Data under study Block Start

C5 isoprenoid biosynthesis, mevalonate pathway (module M00095, partly present)
1) Acetyl-CoA <=> Acetoacetyl-CoA. 2 Acetyl-CoA <=> CoA + Acetoacetyl-CoA (R00238, EC 2.3.1.9). Catalysed by acetyl-CoA C-acetyltransferase: LA20249_05670.
2) Acetoacetyl-CoA + Acetyl-CoA <=> (S)-3-Hydroxy-3-methylglutaryl-CoA. (S)-3-Hydroxy-3-methylglutaryl-CoA + CoA <=> Acetyl-CoA + H2O + Acetoacetyl-CoA (R01978, EC 2.3.3.10). Catalysed by hydroxymethylglutaryl-CoA synthase: LA20249_05660.
3) (S)-3-Hydroxy-3-methylglutaryl-CoA <=> (R)-Mevalonate. Reaction R02082. No gene of this genome is placed on this step.
4) (R)-Mevalonate <=> (R)-5-Phosphomevalonate. ATP + (R)-Mevalonate <=> ADP + (R)-5-Phosphomevalonate (R02245, EC 2.7.1.36). Catalysed by mevalonate kinase: LA20249_03065.
5) (R)-5-Phosphomevalonate <=> (R)-5-Diphosphomevalonate. ATP + (R)-5-Phosphomevalonate <=> ADP + (R)-5-Diphosphomevalonate (R03245, EC 2.7.4.2). Catalysed by phosphomevalonate kinase: LA20249_03075.
6) (R)-5-Diphosphomevalonate <=> Isopentenyl diphosphate. ATP + (R)-5-Diphosphomevalonate <=> ADP + Orthophosphate + Isopentenyl diphosphate + CO2 (R01121, EC 4.1.1.33). Catalysed by diphosphomevalonate decarboxylase: LA20249_03070.
7) Isopentenyl diphosphate <=> Dimethylallyl diphosphate (R01123, EC 5.3.3.2). Catalysed by isopentenyl-diphosphate Delta-isomerase: LA20249_03080.

Further reactions
(S)-3-Hydroxy-3-methylglutaryl-CoA <=> (R)-Mevalonate. (R)-Mevalonate + CoA + 2 NAD+ <=> (S)-3-Hydroxy-3-methylglutaryl-CoA + 2 NADH + 2 H+ (R02081, EC 1.1.1.88). Catalysed by hydroxymethylglutaryl-CoA reductase: LA20249_05665.
2-Succinylbenzoate <=> 2-Succinylbenzoyl-CoA. ATP + 2-Succinylbenzoate + CoA <=> AMP + Diphosphate + 2-Succinylbenzoyl-CoA (R04030, EC 6.2.1.26). Catalysed by o-succinylbenzoate---CoA ligase: LA20249_10010.
1,4-Dihydroxy-2-naphthoyl-CoA <=> 1,4-Dihydroxy-2-naphthoate. 1,4-Dihydroxy-2-naphthoyl-CoA + H2O <=> 1,4-Dihydroxy-2-naphthoate + CoA (R07262, EC 3.1.2.28). Catalysed by 1,4-dihydroxy-2-naphthoyl-CoA hydrolase: LA20249_10015.
Pyruvate <=> (S)-2-Acetolactate. (S)-2-Acetolactate + CO2 <=> 2 Pyruvate (R00226, EC 2.2.1.6). Catalysed by acetolactate synthase I/II/III large subunit: LA20249_10285.
3-Methyl-2-oxobutanoic acid <=> L-Valine. L-Valine + 2-Oxoglutarate <=> 3-Methyl-2-oxobutanoic acid + L-Glutamate (R01214, EC 2.6.1.42). Catalysed by branched-chain amino acid aminotransferase: LA20249_05645.
2-Oxobutanoate <=> (S)-2-Aceto-2-hydroxybutanoate. Pyruvate + 2-Oxobutanoate <=> (S)-2-Aceto-2-hydroxybutanoate + CO2 (R08648, EC 2.2.1.6). Catalysed by acetolactate synthase I/II/III large subunit: LA20249_10285.
(S)-3-Methyl-2-oxopentanoic acid <=> L-Isoleucine. L-Isoleucine + 2-Oxoglutarate <=> (S)-3-Methyl-2-oxopentanoic acid + L-Glutamate (R02199, EC 2.6.1.42). Catalysed by branched-chain amino acid aminotransferase: LA20249_05645.
2-Phosphoglycolate <=> Glycolate. 2-Phosphoglycolate + H2O <=> Glycolate + Orthophosphate (R01334, EC 3.1.3.18). Catalysed by phosphoglycolate phosphatase: LA20249_06510, LA20249_06940.
Glycine <=> L-Serine. 5,10-Methylenetetrahydrofolate + Glycine + H2O <=> Tetrahydrofolate + L-Serine (R00945, EC 2.1.2.1). Catalysed by glycine hydroxymethyltransferase: glyA (LA20249_01315).
Glycine <=> Ammonia. Glycine + Tetrahydrofolate + NAD+ <=> 5,10-Methylenetetrahydrofolate + Ammonia + CO2 + NADH + H+ (R01221, EC 1.4.1.27). Catalysed by dihydrolipoyl dehydrogenase: LA20249_01790.
1,4-Dihydroxy-2-naphthoate + all-trans-Polyprenyl diphosphate <=> Demethylmenaquinol. all-trans-Polyprenyl diphosphate + 1,4-Dihydroxy-2-naphthoate <=> Demethylmenaquinol + Diphosphate + CO2 (R10757, EC 2.5.1.74). Catalysed by 1,4-dihydroxy-2-naphthoate polyprenyltransferase: LA20249_04505, LA20249_08145, LA20249_09380.
Demethylmenaquinol <=> Menaquinol. Demethylmenaquinol + S-Adenosyl-L-methionine <=> Menaquinol + S-Adenosyl-L-homocysteine (R09736, EC 2.1.1.163). Catalysed by demethylmenaquinone methyltransferase / 2-methoxy-6-polyprenyl-1,4-benzoquinol methylase: LA20249_07285.
2-Methoxy-6-all-trans-polyprenyl-1,4-benzoquinol <=> 5-Methoxy-2-methyl-3-(all-trans-polyprenyl)benzene-1,4-diol. S-Adenosyl-L-methionine + 2-Methoxy-6-all-trans-polyprenyl-1,4-benzoquinol <=> S-Adenosyl-L-homocysteine + 5-Methoxy-2-methyl-3-(all-trans-polyprenyl)benzene-1,4-diol (R09737, EC 2.1.1.201). Catalysed by demethylmenaquinone methyltransferase / 2-methoxy-6-polyprenyl-1,4-benzoquinol methylase: LA20249_07285.
D-Fructose 6-phosphate <=> D-Mannose 6-phosphate. D-Mannose 6-phosphate <=> D-Fructose 6-phosphate (R00772, EC 5.3.1.8). Catalysed by mannose-6-phosphate isomerase: LA20249_11150.
D-Glyceraldehyde 3-phosphate + Pyruvate <=> 1-Deoxy-D-xylulose 5-phosphate. Pyruvate + D-Glyceraldehyde 3-phosphate <=> 1-Deoxy-D-xylulose 5-phosphate + CO2 (R05636, EC 2.2.1.7). Catalysed by 1-deoxy-D-xylulose-5-phosphate synthase: LA20249_08230.
L-Methionine <=> S-Adenosyl-L-methionine. Orthophosphate + Diphosphate + S-Adenosyl-L-methionine <=> ATP + L-Methionine + H2O (R00177, EC 2.5.1.6). Catalysed by S-adenosylmethionine synthetase: LA20249_04650.
Ammonia <=> L-Glutamine. ATP + L-Glutamate + Ammonia <=> ADP + Orthophosphate + L-Glutamine (R00253, EC 6.3.1.2). Catalysed by glutamine synthetase: LA20249_04560.
L-Glutamine <=> Carbamoyl phosphate. 2 ATP + L-Glutamine + HCO3- + H2O <=> 2 ADP + Orthophosphate + L-Glutamate + Carbamoyl phosphate (R00575, EC 6.3.5.5). Catalysed by carbamoyl-phosphate synthase large subunit: LA20249_02850, LA20249_09350; carbamoyl-phosphate synthase small subunit: LA20249_02855, LA20249_09345.
Chorismate <=> Prephenate (R01715, EC 5.4.99.5). Catalysed by chorismate mutase: LA20249_01075.
trans,trans-Farnesyl diphosphate <=> di-trans,poly-cis-Undecaprenyl diphosphate. trans,trans-Farnesyl diphosphate + 8 Isopentenyl diphosphate <=> di-trans,poly-cis-Undecaprenyl diphosphate + 8 Diphosphate (R06447, EC 2.5.1.31). Catalysed by undecaprenyl diphosphate synthase: LA20249_03830.
cis-beta-D-Glucosyl-2-hydroxycinnamate <=> cis-2-Hydroxycinnamate. cis-beta-D-Glucosyl-2-hydroxycinnamate + H2O <=> cis-2-Hydroxycinnamate + D-Glucose (R04998, EC 3.2.1.21). Catalysed by beta-glucosidase: LA20249_00795.
Malonyl-CoA <=> Dodecanoyl-[acyl-carrier protein]. Malonyl-CoA + Acetyl-CoA <=> Dodecanoyl-[acyl-carrier protein] (R11671). Catalysed by 3-oxoacyl-[acyl-carrier protein] reductase: LA20249_05130.
Phosphoenolpyruvate + Glycerone <=> Pyruvate + Glycerone phosphate (R01012, EC 2.7.1.121). Catalysed by phosphoenolpyruvate---glycerone phosphotransferase subunit DhaK: LA20249_02060.
Pyruvate <=> Phosphoenolpyruvate. ATP + Pyruvate + H2O <=> AMP + Phosphoenolpyruvate + Orthophosphate (R00199, EC 2.7.9.2). Catalysed by pyruvate, water dikinase: LA20249_02805.
Pyruvate <=> Phosphoenolpyruvate. ATP + Pyruvate <=> ADP + Phosphoenolpyruvate (R00200, EC 2.7.1.40). Catalysed by pyruvate kinase: LA20249_02320.
Pyruvate <=> Acetyl-CoA. Pyruvate + CoA + NAD+ <=> Acetyl-CoA + CO2 + NADH + H+ (R00209, EC 1.2.1.104). Catalysed by pyruvate dehydrogenase E1 component subunit alpha: LA20249_01775; pyruvate dehydrogenase E1 component subunit beta: LA20249_01780; dihydrolipoyl dehydrogenase: LA20249_01790; pyruvate dehydrogenase E2 component (dihydrolipoyllysine-residue acetyltransferase): LA20249_01785.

Data under study Block End

Problem requirements:
Retype the entries above exactly, but only from the line containing "Pyruvate <=> Phosphoenolpyruvate. ATP + Pyruvate +" through the line containing "Pyruvate <=> Phosphoenolpyruvate. ATP + Pyruvate <=>", both included.

Solution to this task:
Pyruvate <=> Phosphoenolpyruvate. ATP + Pyruvate + H2O <=> AMP + Phosphoenolpyruvate + Orthophosphate (R00199, EC 2.7.9.2). Catalysed by pyruvate, water dikinase: LA20249_02805.
Pyruvate <=> Phosphoenolpyruvate. ATP + Pyruvate <=> ADP + Phosphoenolpyruvate (R00200, EC 2.7.1.40). Catalysed by pyruvate kinase: LA20249_02320.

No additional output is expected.